Stop blaming ‘computer glitch’ for welfare woes

Posted on February 6, 2015 in Social Security Debates

TheStar.com – Opinion/Commentary – Ontario’s welfare system has been problem-plagued for 13 years. The culprit is bigger than technological.
Feb 05 2015.   By: Carol Goar, Star Columnist

It is possible, but unlikely, that the neighbourhood surrounding the Centre for Addiction and Mental Health is an isolated aberration in a province-wide success story. That would fit the explanation offered by Premier Kathleen Wynne in November. She blamed a computer “glitch” for a few isolated problems in the delivery of social assistance payments.

Dozens of people in Parkdale — most with cognitive impairments — have received letters from the Ministry of Community and Social Services telling them their disability benefits have been suspended.

It is possible, but unprovable, that the schmozzle extends well beyond the periphery of CAMH. Systemic problems often surface first in areas where there is a large concentration of social assistance recipients and a vigilant network of anti-poverty activists.

That would fit the explanation offered last week by Richard Steele, the bureaucrat who oversees social assistance operations. “We now have a clear sense of priorities,” he wrote in an internal memo obtained by Donovan Vincent of the Star. He estimated it would take at least 10 weeks to sort things out.
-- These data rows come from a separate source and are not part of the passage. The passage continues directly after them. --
- Ganab: (TS22, RNA in situ) PMID:14681479
- Gpr101 (G protein-coupled receptor 101): (TS22, RNA in situ) PMID:14681479
- Foxl1: (TS22, RNA in situ) PMID:14681479
- Arnt: (TS23, immunohistochemistry) PMID:11074397
- Gm20186: (TS22, RNA in situ) PMID:14681479
- Fkbp3: (TS17, RNA in situ) PMID:15908283; (TS22, RNA in situ) PMID:14681479
- Tnrc6a: (TS22, RNA in situ) PMID:14681479
- Plod1: (TS22, RNA in situ) PMID:14681479
- Adar: (TS22, RNA in situ) PMID:14681479
- Ndufs4: (TS22, RNA in situ) PMID:14681479
- Eva1c: (TS22, RNA in situ) PMID:12466854; (TS22, RNA in situ) PMID:14681479
- Cox7b: (TS22, RNA in situ) PMID:14681479
- Gstm2: (TS22, RNA in situ) PMID:14681479
- Kcne1: (TS15, knock-in reporter) PMID:12741710
- Thbd: (TS17, immunohistochemistry) PMID:2162790; (TS21, immunohistochemistry) PMID:2162790
- Col4a1: (TS22, RNA in situ) PMID:14681479
- Epha2: (TS15, RNA in situ) PMID:11403717
- Anxa11: (TS22, RNA in situ) PMID:14681479
- Itpa: (TS22, RNA in situ) PMID:14681479
- Ywhae: (TS22, RNA in situ) PMID:14681479
- Smim11: (TS22, RNA in situ) PMID:12466854; (TS22, RNA in situ) PMID:14681479
- Cdk4: (TS22, RNA in situ) PMID:14681479
- Ano1: (TS22, RNA in situ) PMID:14681479
- Scd2: (TS22, RNA in situ) PMID:14681479
- Cdh10: (TS22, RNA in situ) PMID:14681479
- Adgra2: (TS17, RNA in situ) PMID:18848646
- Kifap3: (TS28, RT-PCR) PMID:34092116
- Gusb: (TS22, RNA in situ) PMID:14681479
- Btg3: (TS22, RNA in situ) PMID:14681479; (TS22, RNA in situ) PMID:12466854
- Ntf3 (neurotrophin 3): (TS22, RNA in situ) PMID:14681479
- Arhgap5: (TS22, RNA in situ) PMID:17953485; (TS22, RNA in situ) PMID:14681479
- Pdgfra: (TS22, RNA in situ) PMID:14681479
- Mmachc: (TS19, RNA in situ) PMID:21536470
- Ubr4 (ubiquitin protein ligase E3 component n-recognin 4): (TS22, RNA in situ) PMID:14681479
- Prkag1 (protein kinase, AMP-activated, gamma 1 non-catalytic subunit): (TS19, immunohistochemistry) PMID:22683324; (TS20, immunohistochemistry) PMID:22683324
- Flnc: (TS20, RNA in situ) PMID:10679933
- Dip2a: (TS22, RNA in situ) PMID:14681479
- Dld: (TS22, RNA in situ) PMID:14681479
- Ehmt2: (TS22, RNA in situ) PMID:14681479
- Foxm1: (TS22, RNA in situ) PMID:14681479
- Pitx2: (TS17, RNA in situ) PMID:23351706; (TS22, RNA in situ) PMID:14681479; 5 more
- Oat: (TS22, RNA in situ) PMID:14681479
- Zbtb20: (TS22, RNA in situ) PMID:14681479; (TS22, RNA in situ) PMID:17953485
- Abracl: (TS22, RNA in situ) PMID:14681479
- Mapk3 (mitogen-activated protein kinase 3): (TS22, RNA in situ) PMID:14681479
- Hspb7: (TS22, RNA in situ) PMID:14681479; (TS23, RNA in situ) PMID:21267068
- Dtna: (TS19, immunohistochemistry) PMID:15261837
- Fgf7: (TS17, RNA in situ) PMID:8186145
- Syt7 (synaptotagmin VII): (TS22, RNA in situ) PMID:14681479
- Txnip: (TS22, RNA in situ) PMID:14681479
- Sox5: (TS22, RNA in situ) PMID:14681479
- Tmprss15: (TS22, RNA in situ) PMID:12466854
- Clca3a1: (TS25, RNA in situ) PMID:19210762
- Clu: (TS22, RNA in situ) PMID:14681479
- Prkce: (TS15, immunohistochemistry) PMID:23639204
- Ctnnb1 (catenin beta 1): (TS22, RNA in situ) PMID:14681479
- Ppm1f: (TS28, knock-in reporter)
- Foxp2: (TS24, RNA in situ) PMID:11358962
- Igf1: (TS22, RNA in situ) PMID:14681479
- Ddc: (TS22, RNA in situ) PMID:14681479
- Pdk1: (TS22, RNA in situ) PMID:14681479
- Hectd1: (TS19, knock-in reporter) PMID:17442300
- Crabp1: (TS22, RNA in situ) PMID:14681479
- Syt13: (TS22, RNA in situ) PMID:14681479
- Cnih1: (TS22, RNA in situ) PMID:14681479
- Fh1: (TS22, RNA in situ) PMID:14681479
- Hsd3b6: (TS22, RNA in situ) PMID:14681479
- Zfp106: (TS28, RT-PCR) PMID:27418600
- Prrx1: (TS28, RNA in situ) PMID:34092116; (TS25, RNA in situ) PMID:34092116; 2 more
- Gpr88: (TS22, RNA in situ) PMID:14681479
- Gata6: (TS22, RNase protection) PMID:10608869; (TS28, RNase protection) PMID:10608869; 4 more
- Auts2: (TS22, RNA in situ) PMID:14681479
- Chsy1: (TS22, RNA in situ) PMID:14681479
- Nkx2-5: (TS20, immunohistochemistry) PMID:9621431; (TS15, RNA in situ) PMID:10021345
- Lmo1: (TS22, RNA in situ) PMID:14681479
- Pck2: (TS22, RNA in situ) PMID:14681479
- Pcdha: (TS22, RNA in situ) PMID:14681479
- Sfrp2: (TS22, RNA in situ) PMID:14681479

There is a third — more unsettling — possibility. Maybe this isn’t a computer problem. Maybe it goes deeper than technology.

If that turns out to be true, the $242-million social assistance management program that the government just rolled out will never work. Computers treat people as interchangeable widgets. They don’t take into account that Ontarians who depend on social assistance (446,500 welfare recipients, 448,500 disability support recipients) have unpredictable lives, unstable housing, intermittent earnings and episodic illnesses. They don’t allow for flexibility or discretion.

That was the fundamental flaw in Ontario’s previous social assistance management system. Initially policy analysts thought its design errors were correctable. But when the province finally got the bugs out — at a cost of $200 million — the truth became apparent. The system was doing exactly what it was meant to do: reducing the government’s payroll, eliminating the room for individual judgment, penalizing recipients for deviating from the province’s harsh rules, and cutting the welfare rolls.

The provincial Liberals inherited that year-old system when they took power in 2003. They could have replaced it, repurposed it or gone back to a face-to-face system. But they didn’t. What they did instead was add more rules, make a few minor adjustments and create new incentives to push people into the workforce.

Nor will the new system make allowance for unforeseen circumstances: domestic violence, evictions, sudden changes in earnings, medical emergencies or funerals. That was never the intent, as Community and Social Services Minister Helena Jaczek made clear. The government was modernizing its computer software to deliver social assistance benefits “more efficiently and consistently.”

Advocates for the poor, homeless and mentally ill are too busy right now tracking down lost payments and getting benefits reinstated to focus on the big picture. But they’re not naive. “Everything that is happening occurs against a backdrop of basic stupidity and discrimination that is built into the skeleton structure of ODSP (Ontario Disability Support Program),” says Sarah Shartal, a lawyer who fights for the city’s most vulnerable people. “I am enraged by the callousness of this system. It causes profound fear when people have their ability to maintain their housing and food threatened.”

She does not fault front-line workers at local social assistance offices. “They are making gazillions of phone calls trying to sort out these problems,” Shartal says. Their incoming lines are jammed. Their days aren’t long enough to deal with the complaints pouring in. Each has a caseload of 150 to 300 clients.

“This is a systemic failure of ODSP to accommodate recipients who live with cognitive and perceptual impairments.”

After 12 years in power, the Liberals can no longer blame former premier Mike Harris for Ontario’s harsh, rule-bound social assistance system. It’s theirs now.

After two years as premier, Wynne can no longer hold her predecessor Dalton McGuinty responsible. She could have put her commitment to social justice at the heart of Ontario’s income support system. But she left the Harris/McGuinty policies in place and introduced new tools to manage the system. She owns it now.

Eventually the snafus will be eliminated. The upheaval in Parkdale will subside. But the fear and distrust of government will deepen. Computer science has no formula to fix that.